(Extracted records)
Transcription factor: PRDM14 (PR/SET domain 14)
Species: Homo sapiens
Database: OmniPath curated transcription factor targets

Targets, with the resources that list them (147):
- ABCB5 (ATP binding cassette subfamily B member 5): DoRothEA, PAZAR; PMID 20953172
- ACOX3 (acyl-CoA oxidase 3, pristanoyl): DoRothEA, PAZAR; PMID 20953172
- ACTR2 (actin related protein 2): DoRothEA, PAZAR; PMID 20953172
- AIFM3 (AIF family member 3): DoRothEA, PAZAR; PMID 20953172
- ANP32B (acidic nuclear phosphoprotein 32 family member B): DoRothEA, HOCOMOCO, PAZAR; PMID 20953172
- ANXA3 (annexin A3): DoRothEA, HOCOMOCO, PAZAR; PMID 20953172
- ARL4C (ARF like GTPase 4C): DoRothEA, PAZAR; PMID 20953172
- ASXL1 (ASXL transcriptional regulator 1): DoRothEA, PAZAR; PMID 20953172
- ATP10A (ATPase phospholipid transporting 10A (putative)): DoRothEA, PAZAR; PMID 20953172
- BCAT2 (branched chain amino acid transaminase 2): DoRothEA, HOCOMOCO, PAZAR; PMID 20953172
- BCL7C (BAF chromatin remodeling complex subunit BCL7C): DoRothEA, PAZAR; PMID 20953172
- BCOR (BCL6 corepressor): DoRothEA, PAZAR, ReMap; PMID 20953172
- CANT1 (calcium activated nucleotidase 1): DoRothEA, PAZAR; PMID 20953172
- CBFA2T2 (CBFA2/RUNX1 partner transcriptional co-repressor 2): DoRothEA, PAZAR; PMID 20953172
- CBLN2 (cerebellin 2 precursor): DoRothEA, PAZAR; PMID 20953172
- CCDC50 (coiled-coil domain containing 50): DoRothEA, PAZAR; PMID 20953172
- CCDC85A (coiled-coil domain containing 85A): DoRothEA, PAZAR; PMID 20953172
- CD6 (CD6 molecule): DoRothEA, PAZAR, ReMap; PMID 20953172
- CDH2 (cadherin 2): DoRothEA, PAZAR; PMID 20953172
- CDX1 (caudal type homeobox 1): DoRothEA, PAZAR; PMID 20953172
- CHMP7 (charged multivesicular body protein 7): DoRothEA, PAZAR; PMID 20953172
- CLDN11 (claudin 11): DoRothEA, PAZAR; PMID 20953172
- CPLX1 (complexin 1): DoRothEA, PAZAR; PMID 20953172
- CSAD (cysteine sulfinic acid decarboxylase): DoRothEA, PAZAR; PMID 20953172
- CSMD1 (CUB and Sushi multiple domains 1): DoRothEA, PAZAR; PMID 20953172
- CWH43 (cell wall biogenesis 43 C-terminal homolog): DoRothEA, PAZAR; PMID 20953172
- DBX1 (developing brain homeobox 1): DoRothEA, PAZAR; PMID 20953172
- DIP2C (DIP2 acetate--CoA ligase C (putative)): DoRothEA, PAZAR; PMID 20953172
- DMRT1 (doublesex and mab-3 related transcription factor 1): DoRothEA, PAZAR; PMID 20953172
- DPYSL2 (dihydropyrimidinase like 2): DoRothEA, PAZAR; PMID 20953172
- DUSP6 (dual specificity phosphatase 6): DoRothEA, PAZAR; PMID 20953172
- ELF2 (E74 like ETS transcription factor 2): DoRothEA, PAZAR; PMID 20953172
- EXOC6 (exocyst complex component 6): DoRothEA, PAZAR; PMID 20953172
- FAM161A (FAM161 centrosomal protein A): DoRothEA, PAZAR; PMID 20953172
- FAM167A (family with sequence similarity 167 member A): DoRothEA, PAZAR; PMID 20953172
- FOXJ1 (forkhead box J1): DoRothEA, PAZAR; PMID 20953172
- FXR2 (FMR1 autosomal homolog 2): DoRothEA, HOCOMOCO, PAZAR; PMID 20953172
- FZD2 (frizzled class receptor 2): DoRothEA, PAZAR; PMID 20953172
- GBA1 (glucosylceramidase beta 1): DoRothEA, PAZAR; PMID 20953172
- GBF1 (golgi brefeldin A resistant guanine nucleotide exchange factor 1): DoRothEA, PAZAR; PMID 20953172
- GIMAP5 (GTPase, IMAP family member 5): DoRothEA, PAZAR; PMID 20953172
- GLI3 (GLI family zinc finger 3): DoRothEA, PAZAR; PMID 20953172
- GSN (gelsolin): DoRothEA, PAZAR; PMID 20953172
- GXYLT1 (glucoside xylosyltransferase 1): DoRothEA, PAZAR; PMID 20953172
- HES7 (hes family bHLH transcription factor 7): DoRothEA, PAZAR; PMID 20953172
- HHAT (hedgehog acyltransferase): DoRothEA, PAZAR; PMID 20953172
- IER5L (immediate early response 5 like): DoRothEA, PAZAR; PMID 20953172
- IL17RD (interleukin 17 receptor D): DoRothEA, PAZAR; PMID 20953172
- IL1RAPL1 (interleukin 1 receptor accessory protein like 1): DoRothEA, PAZAR; PMID 20953172
- KANK4 (KN motif and ankyrin repeat domains 4): DoRothEA, PAZAR; PMID 20953172
- KAZN (kazrin, periplakin interacting protein): DoRothEA, PAZAR, ReMap; PMID 20953172
- KCNA4 (potassium voltage-gated channel subfamily A member 4): DoRothEA, PAZAR; PMID 20953172
- KCNQ3 (potassium voltage-gated channel subfamily Q member 3): DoRothEA, HOCOMOCO, PAZAR; PMID 20953172
- KY (kyphoscoliosis peptidase): DoRothEA, PAZAR; PMID 20953172
- LEMD1 (LEM domain containing 1): DoRothEA, PAZAR; PMID 20953172
- LETM1 (leucine zipper and EF-hand containing transmembrane protein 1): DoRothEA, PAZAR; PMID 20953172
- LGI1 (leucine rich glioma inactivated 1): DoRothEA, PAZAR; PMID 20953172
- LHX2 (LIM homeobox 2): DoRothEA, PAZAR, ReMap; PMID 20953172
- LRIG1 (leucine rich repeats and immunoglobulin like domains 1): DoRothEA, PAZAR; PMID 20953172
- MACROH2A2 (macroH2A.2 histone): DoRothEA, PAZAR; PMID 20953172
- MAP7D1 (MAP7 domain containing 1): DoRothEA, HOCOMOCO, PAZAR, ReMap; PMID 20953172
- MBNL2 (muscleblind like splicing regulator 2): DoRothEA, PAZAR; PMID 20953172
- MEIG1 (meiosis/spermiogenesis associated 1): DoRothEA, PAZAR; PMID 20953172
- MEX3A (mex-3 RNA binding family member A): DoRothEA, PAZAR; PMID 20953172
- MICAL3 (microtubule associated monooxygenase, calponin and LIM domain containing 3): DoRothEA, PAZAR; PMID 20953172
- MIEF1 (mitochondrial elongation factor 1): DoRothEA, PAZAR; PMID 20953172
- MN1 (MN1 proto-oncogene, transcriptional regulator): DoRothEA, PAZAR; PMID 20953172
- MSX1 (msh homeobox 1): DoRothEA, HOCOMOCO, PAZAR; PMID 20953172
- MTAP (methylthioadenosine phosphorylase): DoRothEA, PAZAR; PMID 20953172
- MTCL3 (MTCL family member 3): DoRothEA, PAZAR; PMID 20953172
- MYF6 (myogenic factor 6): DoRothEA, PAZAR; PMID 20953172
- MYO1D (myosin ID): DoRothEA, PAZAR; PMID 20953172
- NECAP2 (NECAP endocytosis associated 2): DoRothEA, PAZAR; PMID 20953172
- NFIC (nuclear factor I C): DoRothEA, PAZAR, ReMap; PMID 20953172
- NKRF (NFKB repressing factor): DoRothEA, PAZAR; PMID 20953172
- NR2C2AP (nuclear receptor 2C2 associated protein): DoRothEA, PAZAR; PMID 20953172
- NR2F2 (nuclear receptor subfamily 2 group F member 2): DoRothEA, PAZAR; PMID 20953172
- NRIP1 (nuclear receptor interacting protein 1): DoRothEA, PAZAR; PMID 20953172
- OAF (out at first homolog): DoRothEA, PAZAR; PMID 20953172
- P3H4 (prolyl 3-hydroxylase family member 4 (inactive)): DoRothEA, PAZAR; PMID 20953172
- PAX7 (paired box 7): DoRothEA, PAZAR, ReMap; PMID 20953172
- PCDH9 (protocadherin 9): DoRothEA, HOCOMOCO, PAZAR; PMID 20953172
- PDE11A (phosphodiesterase 11A): DoRothEA, PAZAR; PMID 20953172
- PDGFB (platelet derived growth factor subunit B): DoRothEA, PAZAR; PMID 20953172
- PHC2 (polyhomeotic homolog 2): DoRothEA, HOCOMOCO, PAZAR, ReMap; PMID 20953172
- PIEZO2 (piezo type mechanosensitive ion channel component 2): DoRothEA, PAZAR; PMID 20953172
- PIK3R1 (phosphoinositide-3-kinase regulatory subunit 1): DoRothEA, PAZAR; PMID 20953172
- PMF1 (polyamine modulated factor 1): DoRothEA, PAZAR; PMID 20953172
- POU5F1 (POU class 5 homeobox 1): CollecTRI, DoRothEA, ExTRI, GEREDB, NTNU.Curated, PAZAR, SIGNOR, TRRUST; PMID 20953172
- PPHLN1 (periphilin 1): DoRothEA, PAZAR; PMID 20953172
- PPIE (peptidylprolyl isomerase E): DoRothEA, PAZAR; PMID 20953172
- PPM1H (protein phosphatase, Mg2+/Mn2+ dependent 1H): DoRothEA, PAZAR; PMID 20953172
- PPP1R3B (protein phosphatase 1 regulatory subunit 3B): DoRothEA, PAZAR; PMID 20953172
- PRDM14 (PR/SET domain 14): DoRothEA, PAZAR; PMID 20953172
- PRDM8 (PR/SET domain 8): DoRothEA, PAZAR; PMID 20953172
- PTPRN2 (protein tyrosine phosphatase receptor type N2): DoRothEA, PAZAR; PMID 20953172
- PTPRU (protein tyrosine phosphatase receptor type U): DoRothEA, PAZAR, ReMap; PMID 20953172
- RAI1 (retinoic acid induced 1): DoRothEA, PAZAR, ReMap; PMID 20953172
- RARA (retinoic acid receptor alpha): DoRothEA, PAZAR; PMID 20953172
- RASGRF1 (Ras protein specific guanine nucleotide releasing factor 1): DoRothEA, PAZAR, ReMap; PMID 20953172
- RB1CC1 (RB1 inducible coiled-coil 1): DoRothEA, PAZAR; PMID 20953172
- RBM24 (RNA binding motif protein 24): DoRothEA, PAZAR; PMID 20953172
- RC3H1 (ring finger and CCCH-type domains 1): DoRothEA, PAZAR; PMID 20953172
- RFX4 (regulatory factor X4): DoRothEA, PAZAR, ReMap; PMID 20953172
- RPA1 (replication protein A1): DoRothEA, PAZAR; PMID 20953172
- RUNX1 (RUNX family transcription factor 1): DoRothEA, PAZAR, ReMap; PMID 20953172
- SCG2 (secretogranin II): DoRothEA, PAZAR; PMID 20953172
- SENP1 (SUMO specific peptidase 1): DoRothEA, PAZAR; PMID 20953172
- SEZ6 (seizure related 6 homolog): DoRothEA, PAZAR; PMID 20953172
- SFXN1 (sideroflexin 1): DoRothEA, PAZAR; PMID 20953172
- SLC1A1 (solute carrier family 1 member 1): DoRothEA, PAZAR; PMID 20953172
- SLC6A11 (solute carrier family 6 member 11): DoRothEA, PAZAR; PMID 20953172
- SLC6A15 (solute carrier family 6 member 15): DoRothEA, PAZAR; PMID 20953172
- SSUH2 (ssu-2 homolog): DoRothEA, PAZAR; PMID 20953172
- ST14 (ST14 transmembrane serine protease matriptase): DoRothEA, PAZAR; PMID 20953172
- SYT1 (synaptotagmin 1): DoRothEA, PAZAR; PMID 20953172
- TBC1D20 (TBC1 domain family member 20): DoRothEA, PAZAR; PMID 20953172
- TBC1D9 (TBC1 domain family member 9): DoRothEA, HOCOMOCO, PAZAR; PMID 20953172
- TBL2 (transducin beta like 2): DoRothEA, PAZAR; PMID 20953172
- TBX5 (T-box transcription factor 5): DoRothEA, PAZAR; PMID 20953172
- TET2 (tet methylcytosine dioxygenase 2): DoRothEA, PAZAR; PMID 20953172
- TFAP2D (transcription factor AP-2 delta): DoRothEA, PAZAR; PMID 20953172
- TIGAR (TP53 induced glycolysis regulatory phosphatase): DoRothEA, PAZAR; PMID 20953172
- TMCO4 (transmembrane and coiled-coil domains 4): DoRothEA, PAZAR, ReMap; PMID 20953172
- TOMM34 (translocase of outer mitochondrial membrane 34): DoRothEA, PAZAR; PMID 20953172
- TP53AIP1 (tumor protein p53 regulated apoptosis inducing protein 1): DoRothEA, PAZAR; PMID 20953172
- TRIB2 (tribbles pseudokinase 2): DoRothEA, PAZAR; PMID 20953172
- TSPAN14 (tetraspanin 14): DoRothEA, PAZAR; PMID 20953172
- TSPAN15 (tetraspanin 15): DoRothEA, PAZAR; PMID 20953172
- TTLL7 (tubulin tyrosine ligase like 7): DoRothEA, PAZAR; PMID 20953172
- TTLL9 (tubulin tyrosine ligase like 9): DoRothEA, PAZAR; PMID 20953172
- UHRF2 (ubiquitin like with PHD and ring finger domains 2): DoRothEA, HOCOMOCO, PAZAR; PMID 20953172
- UNC45B (unc-45 myosin chaperone B): DoRothEA, PAZAR; PMID 20953172
- USP14 (ubiquitin specific peptidase 14): DoRothEA, PAZAR; PMID 20953172
- USP3 (ubiquitin specific peptidase 3): DoRothEA, PAZAR; PMID 20953172
- VPS37B (VPS37B subunit of ESCRT-I): DoRothEA, PAZAR; PMID 20953172
- VWC2L (von Willebrand factor C domain containing 2 like): DoRothEA, PAZAR; PMID 20953172
- WNT3A (Wnt family member 3A): DoRothEA, PAZAR, ReMap; PMID 20953172
- WNT8A (Wnt family member 8A): DoRothEA, HOCOMOCO, PAZAR; PMID 20953172
- WSB1 (WD repeat and SOCS box containing 1): DoRothEA, PAZAR; PMID 20953172
- WWOX (WW domain containing oxidoreductase): DoRothEA, PAZAR; PMID 20953172
- ZEB1 (zinc finger E-box binding homeobox 1): DoRothEA, HOCOMOCO, PAZAR; PMID 20953172
- ZFHX3 (zinc finger homeobox 3): DoRothEA, PAZAR; PMID 20953172
- ZNF436 (zinc finger protein 436): DoRothEA, PAZAR; PMID 20953172
- ZNF518B (zinc finger protein 518B): DoRothEA, PAZAR; PMID 20953172
- ZNF521 (zinc finger protein 521): DoRothEA, PAZAR; PMID 20953172
- ZNF664 (zinc finger protein 664): DoRothEA, PAZAR; PMID 20953172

Exercise instructions ::
What is needed is a verbatim copy of every line in the records above from the one containing "- UHRF2 (ubiquitin" down to the one containing "- WNT3A (Wnt", both included, and nothing more.

Result for this task ::
- UHRF2 (ubiquitin like with PHD and ring finger domains 2): DoRothEA, HOCOMOCO, PAZAR; PMID 20953172
- UNC45B (unc-45 myosin chaperone B): DoRothEA, PAZAR; PMID 20953172
- USP14 (ubiquitin specific peptidase 14): DoRothEA, PAZAR; PMID 20953172
- USP3 (ubiquitin specific peptidase 3): DoRothEA, PAZAR; PMID 20953172
- VPS37B (VPS37B subunit of ESCRT-I): DoRothEA, PAZAR; PMID 20953172
- VWC2L (von Willebrand factor C domain containing 2 like): DoRothEA, PAZAR; PMID 20953172
- WNT3A (Wnt family member 3A): DoRothEA, PAZAR, ReMap; PMID 20953172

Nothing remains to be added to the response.